It is the first country in the Asia Pacific region to do so

WHO: Thailand is the first country in Asia and the Pacific region to eliminate mother to child transmission of HIV and syphilis.

Thailand’s health minister received the certificate of validation from the World Health Organisation (WHO) during a ceremony, which took place in New York on the eve of the United Nations General Assembly High-Level Meeting on Ending AIDS.

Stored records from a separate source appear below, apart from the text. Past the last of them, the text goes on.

Mercury (Hg+2) ABC transporter | Hg2+ [cytosol] + ATP [cytosol] + H2O [cytosol] → ADP [cytosol] + H+ [cytosol] + Hg2+ [extracellular space] + phosphate [cytosol] | several | - | 411463.4.peg.1767 and 411463.4.peg.1770 | -
Hydroxymethylpyrimidine transport via proton symporter | 4-Amino-5-hydroxymethyl-2-methylpyrimidine [extracellular space] + H+ [extracellular space] → 4-Amino-5-hydroxymethyl-2-methylpyrimidine [cytosol] + H+ [cytosol] | several | - | 411463.4.1968.peg | -
Hypoxanthine Transport | Hypoxanthine [extracellular space] ⇌ Hypoxanthine [cytosol] | several | - | 411463.4.peg.2415 | -
Indole transport via proton symport, reversible | H+ [extracellular space] + Indole [extracellular space] ⇌ Indole [cytosol] + H+ [cytosol] | several | - | - | -
Lactulose transport via proton symport | H+ [extracellular space] + Lactulose [extracellular space] ⇌ H+ [cytosol] + Lactulose [cytosol] | several | - | - | -
L-Lactate Reversible Transport via Proton Symport | H+ [extracellular space] + L-lactate [extracellular space] ⇌ H+ [cytosol] + L-lactate [cytosol] | several | - | - | -
Methanol Diffusion | methanol [extracellular space] ⇌ methanol [cytosol] | several | - | - | -
L-methionyl-L-alanine transport via ABC system | ATP [cytosol] + H2O [cytosol] + L-methionyl-L-alanine [extracellular space] → ADP [cytosol] + H+ [cytosol] + L-methionyl-L-alanine [cytosol] + phosphate [cytosol] | several | - | 411463.4.peg.534 and 411463.4.peg.537 and 411463.4.peg.538 | -
Nicotinic acid transport by proton symport reversible | Nicotinate [cytosol] + H+ [cytosol] ⇌ H+ [extracellular space] + Nicotinate [extracellular space] | several | - | - | -
Sodium Proton Antiporter (H:Na Is 1:1) | H+ [extracellular space] + Sodium [cytosol] ⇌ H+ [cytosol] + Sodium [extracellular space] | several | - | 411463.4.peg.527 or 411463.4.peg.527 | -
Transport of Ammonium ion | Ammonium [extracellular space] ⇌ Ammonium [cytosol] | several | 3.2.1.18 | - | -
O2 Transport (Diffusion) | O2 [extracellular space] ⇌ O2 [cytosol] | several | - | - | -
Lead (Pb+2) ABC transporter | Lead [cytosol] + ATP [cytosol] + H2O [cytosol] → ADP [cytosol] + H+ [cytosol] + Lead [extracellular space] + phosphate [cytosol] | several | - | 411463.4.peg.1767 and 411463.4.peg.1770 | -
PIt7ir | 3 Sodium [extracellular space] + phosphate [extracellular space] → 3 Sodium [cytosol] + phosphate [cytosol] | several | - | 411463.4.peg.524 or 411463.4.peg.658 | -
Pantothenate sodium symporter | Sodium [extracellular space] + (R)-Pantothenate [extracellular space] → Sodium [cytosol] + (R)-Pantothenate [cytosol] | several | - | 411463.4.2244_1.peg or 411463.4.2376.peg | -
Transport of Pyridoxamine via Diffusion | Pyridoxamine [extracellular space] ⇌ Pyridoxamine [cytosol] | several | - | 411463.4.peg.164 | -
Pyridoxine transport via ECF transporter | ATP [cytosol] + H2O [cytosol] + Pyridoxine [extracellular space] → ADP [cytosol] + H+ [cytosol] + phosphate [cytosol] + Pyridoxine [cytosol] | several | - | 411463.4.625_18.peg | -
Transport of Pyridoxine via Diffusion | Pyridoxine [extracellular space] ⇌ Pyridoxine [cytosol] | several | - | 411463.4.peg.164 | -
Transport of Pyridoxal | Pyridoxal [extracellular space] ⇌ Pyridoxal [cytosol] | several | - | 411463.4.peg.164 | -
D-ribose transport out via ABC system | ATP [cytosol] + H2O [cytosol] + D-ribose [cytosol] → ADP [cytosol] + H+ [cytosol] + phosphate [cytosol] + D-ribose [extracellular space] | several | - | 411463.4.peg.1198 and 411463.4.peg.1199 | -
riboflavin transport in via proton symport reversible | H+ [extracellular space] + Riboflavin [extracellular space] ⇌ H+ [cytosol] + Riboflavin [cytosol] | several | - | 411463.4.peg.1514 | -
Riboflavin Transport (ATP Dependent) | ATP [cytosol] + H2O [cytosol] + Riboflavin [extracellular space] → ADP [cytosol] + H+ [cytosol] + phosphate [cytosol] + Riboflavin [cytosol] | several | - | 411463.4.1514.peg | -
succinate transport via proton symport | H+ [extracellular space] + Succinate [extracellular space] ⇌ H+ [cytosol] + Succinate [cytosol] | several | - | - | -
D-Xylose Reversible Transport | aldehydo-D-xylose [extracellular space] ⇌ aldehydo-D-xylose [cytosol] | several | - | 411463.4.peg.714 | -
Major Facilitator (Mfs) Tcdb:2.A.18.6.3 | L-glutamate [extracellular space] + Sodium [extracellular space] → L-glutamate [cytosol] + Sodium [cytosol] | several | - | 411463.4.peg.773 | -
Major Facilitator(MFS) TCDB:2.A.1.14.6 | Chloride [extracellular space] ⇌ Chloride [cytosol] | several | - | 411463.4.peg.2463 | -
7-Aminoclonazepam transport, reversible, hypothetical reaction | 7-Aminoclonazepam [extracellular space] ⇌ 7-Aminoclonazepam [cytosol] | several | - | - | -
7-Amino Nitrozepam transport, reversible, hypothetical reaction | 7-Amino Nitrozepam [extracellular space] ⇌ 7-Amino Nitrozepam [cytosol] | several | - | - | -
Chloramphenicol transport, reversible, hypothetical reaction | Chloramphenicol [extracellular space] ⇌ Chloramphenicol [cytosol] | several | - | - | -
Clonazepam transport, reversible, hypothetical reaction | Clonazepam [extracellular space] ⇌ Clonazepam [cytosol] | several | - | - | -
Nitrosochloramphenicol transport, reversible, hypothetical reaction | Nitrosochloramphenicol [extracellular space] ⇌ Nitrosochloramphenicol [cytosol] | several | - | - | -
Nitrazepam transport, reversible, hypothetical reaction | Nitrazepam, Benzalin, Neozepam [extracellular space] ⇌ Nitrazepam, Benzalin, Neozepam [cytosol] | several | - | - | -
potassium transport via uniport reversible (facilitated diffusion) | potassium [extracellular space] ⇌ potassium [cytosol] | several | - | - | -
potassium proton antiporter irreversible | H+ [extracellular space] + potassium [cytosol] → H+ [cytosol] + potassium [extracellular space] | several | - | (411463.4.peg.1605 and 411463.4.peg.1607) or (411463.4.peg.1619 and 411463.4.peg.1620) or (411463.4.peg.195 and 411463.4.peg.196) | -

According to WHO, Thailand is also the first country in the region with a large HIV epidemic to ensure an AIDS-free generation.

WHO South-East Asia Region’s regional director Dr Poonam Khetrapal Singh lauded Thailand’s unwavering commitment to core public health principles that made elimination of mother to child transmission of HIV and syphilis a reality, a critical step for rolling back the HIV epidemic.

Dr Poonam Khetrapal also said that it’s a remarkable achievement for a country where thousands of people live with HIV. “Thailand has demonstrated to the world that HIV can be defeated,” she said, while presenting the certificate of validation in New York.

“Thailand has turned around its epidemic and transformed the lives of thousands of women and children affected by HIV,” UNAIDS executive director, Michel Sidibé said. “Thailand’s progress shows how much can be achieved when science and medicine are underpinned by sustained political commitment.”

“By investing in strong maternal and child health care and national AIDS prevention measures, Thailand has demonstrated there are ways to protect children from the global AIDS pandemic response,” said UNICEF East Asia-Pacific Region’s regional director Karin Hulshof. “Thailand’s achievement inspires its neighbours to greater action. There are still 21,000 infants who are born with HIV each year in the Asia-Pacific region, and more than 200,000 children who are growing up with HIV.”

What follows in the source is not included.